С ярко горящими, широко открытыми глазами, он выбрасывал нам одну картину за другой, и чем больше он говорил, тем образнее и выразительнее становилась его речь.
158
Когда он временами замолкал, выражение его лица изменялось, и на нас опять смотрел милый и кроткий ребенок.
Я не помню, ночевал ли он в Ясной или уехал в этот же день.
Через несколько дней он приехал к нам опять, но на этот раз верхом на неоседланной лошади.
Мы увидали его из окна едущим по пришпекту.
Он разговаривал сам с собой и как-то странно и широко размахивал руками.
Подъехав к дому, он слез с лошади, держа ее в поводу, потребовал у нас карту России. Кто-то спросил его, зачем она ему нужна?
-- Мне надо посмотреть, как мне проехать в Харьков, я еду в Харьков к матери.
-- Как, верхом?
-- Ну да, верхом, что же тут удивительного?
Мы достали атлас, вместе с ним разыскали Харьков, он записал попутные города, простился и уехал.
Впоследствии оказалось, что Гаршин приезжал к нам на лошади, которую он каким-то путем выпряг у тульского извозчика.
Хозяин лошади, не подозревавший того, что он имеет дело с человеком больным, потом долго его разыскивал и с трудом отобрал свою лошадь назад.
После этого Гаршин исчез.
Как он добрался до Харькова и как он попал там в больницу, я уже не знаю.
Через несколько лет вышли две тоненькие книжки его рассказов>3.
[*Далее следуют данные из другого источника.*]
# Cell division > DNA replication > organelle machinery > single-stranded DNA (ssDNA) maintenance > ssDNA-binding protein (OSB)

Organism: Lotus japonicus
Source: MapMan bin assignment (MapMan store resource 543)

Genes assigned to this bin (3):
- lotjagi5g1v0023300
- lotjagi5g1v0174600
- lotjagi2g1v0233700

Identifier: 13.1.6.5.2
Parent terms: is a Cell division > DNA replication > organelle machinery > single-stranded DNA (ssDNA) maintenance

Я прочел их, когда был уже взрослым юношей, и нечего мне говорить о том впечатлении, которое они на меня произвели.
Неужели это написал тот человек с особенными глазами, который сидел тогда в кабинете на кожаном диване и рассказывал так много и интересно?
Да, да, конечно, это он, и в этих двух книжечках я узнаю его.
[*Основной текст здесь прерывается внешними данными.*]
# alpha-Linolenic acid metabolism - Phytophthora sojae
KEGG pathway psoj00592
Organism: Phytophthora sojae (Eukaryotes > Protists > Stramenopiles > Oomycetes)
Class: Metabolism > Lipid metabolism

Reactions:
- OPC8-CoA => trans-2-Enoyl-OPC8-CoA. OPC8-CoA + FAD <=> trans-2-Enoyl-OPC8-CoA + FADH2 (R07888, EC 1.3.3.6). Catalysed by acyl-CoA oxidase: PHYSODRAFT_298206, PHYSODRAFT_312798, PHYSODRAFT_327876, PHYSODRAFT_354226, PHYSODRAFT_359811, PHYSODRAFT_483606, PHYSODRAFT_488354, PHYSODRAFT_556433, PHYSODRAFT_556434.
- 3-Oxo-OPC8-CoA => OPC6-CoA. OPC6-CoA + Acetyl-CoA <=> CoA + 3-Oxo-OPC8-CoA (R07891, EC 2.3.1.16). Catalysed by acetyl-CoA acyltransferase 1: PHYSODRAFT_340572.
- OPC6-CoA => trans-2-Enoyl-OPC6-CoA. OPC6-CoA + FAD <=> trans-2-Enoyl-OPC6-CoA + FADH2 (R07892, EC 1.3.3.6). Catalysed by acyl-CoA oxidase: PHYSODRAFT_298206, PHYSODRAFT_312798, PHYSODRAFT_327876, PHYSODRAFT_354226, PHYSODRAFT_359811, PHYSODRAFT_483606, PHYSODRAFT_488354, PHYSODRAFT_556433, PHYSODRAFT_556434.
- 3-Oxo-OPC6-CoA => OPC4-CoA. OPC4-CoA + Acetyl-CoA <=> CoA + 3-Oxo-OPC6-CoA (R07895, EC 2.3.1.16). Catalysed by acetyl-CoA acyltransferase 1: PHYSODRAFT_340572.
- OPC4-CoA => trans-2-Enoyl-OPC4-CoA. OPC4-CoA + FAD <=> trans-2-Enoyl-OPC4-CoA + FADH2 (R07896, EC 1.3.3.6). Catalysed by acyl-CoA oxidase: PHYSODRAFT_298206, PHYSODRAFT_312798, PHYSODRAFT_327876, PHYSODRAFT_354226, PHYSODRAFT_359811, PHYSODRAFT_483606, PHYSODRAFT_488354, PHYSODRAFT_556433, PHYSODRAFT_556434.
- 3-Oxo-OPC4-CoA => (+)-7-Isojasmonic acid CoA. (+)-7-Isojasmonic acid CoA + Acetyl-CoA <=> CoA + 3-Oxo-OPC4-CoA (R07899, EC 2.3.1.16). Catalysed by acetyl-CoA acyltransferase 1: PHYSODRAFT_340572.
- Phosphatidylcholine => (9Z,12Z,15Z)-Octadecatrienoic acid. Phosphatidylcholine + H2O <=> 1-Acyl-sn-glycero-3-phosphocholine + (9Z,12Z,15Z)-Octadecatrienoic acid (R07859, EC 3.1.1.4). Catalysed by secretory phospholipase A2: PHYSODRAFT_315502; TAG lipase / steryl ester hydrolase / phospholipase A2 / LPA acyltransferase: PHYSODRAFT_261626, PHYSODRAFT_299378, PHYSODRAFT_323316.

Но теперь детская, мимолетная симпатия к незнакомцу, случайно промелькнувшему, переходит в глубокую любовь к человеку и художнику, и мне дорого, что в моей памяти остались хотя бы эти отрывочные и грустные воспоминания.
159
Еще раз мне посчастливилось видеть Гаршина у нас в Москве.
Это было приблизительно за год до его смерти.
Кажется, что в это время отца не было дома и его приняла мать.
Он был грустен и молчалив и пробыл у нас недолго.
Я помню, что мама спросила его, отчего он так мало пишет.
-- Разве можно писать, когда весь день я занят своей службой, от которой болит и тупеет голова, -- ответил он с горечью и задумался.
Мама стала расспрашивать его о его частной жизни и отнеслась к нему очень тепло и сочувственно.
Меня и тогда поразили его большие красивые глаза, глубоко оттененные длинными ресницами, и я невольно сравнил их с теми глазами, которые я у него видел раньше.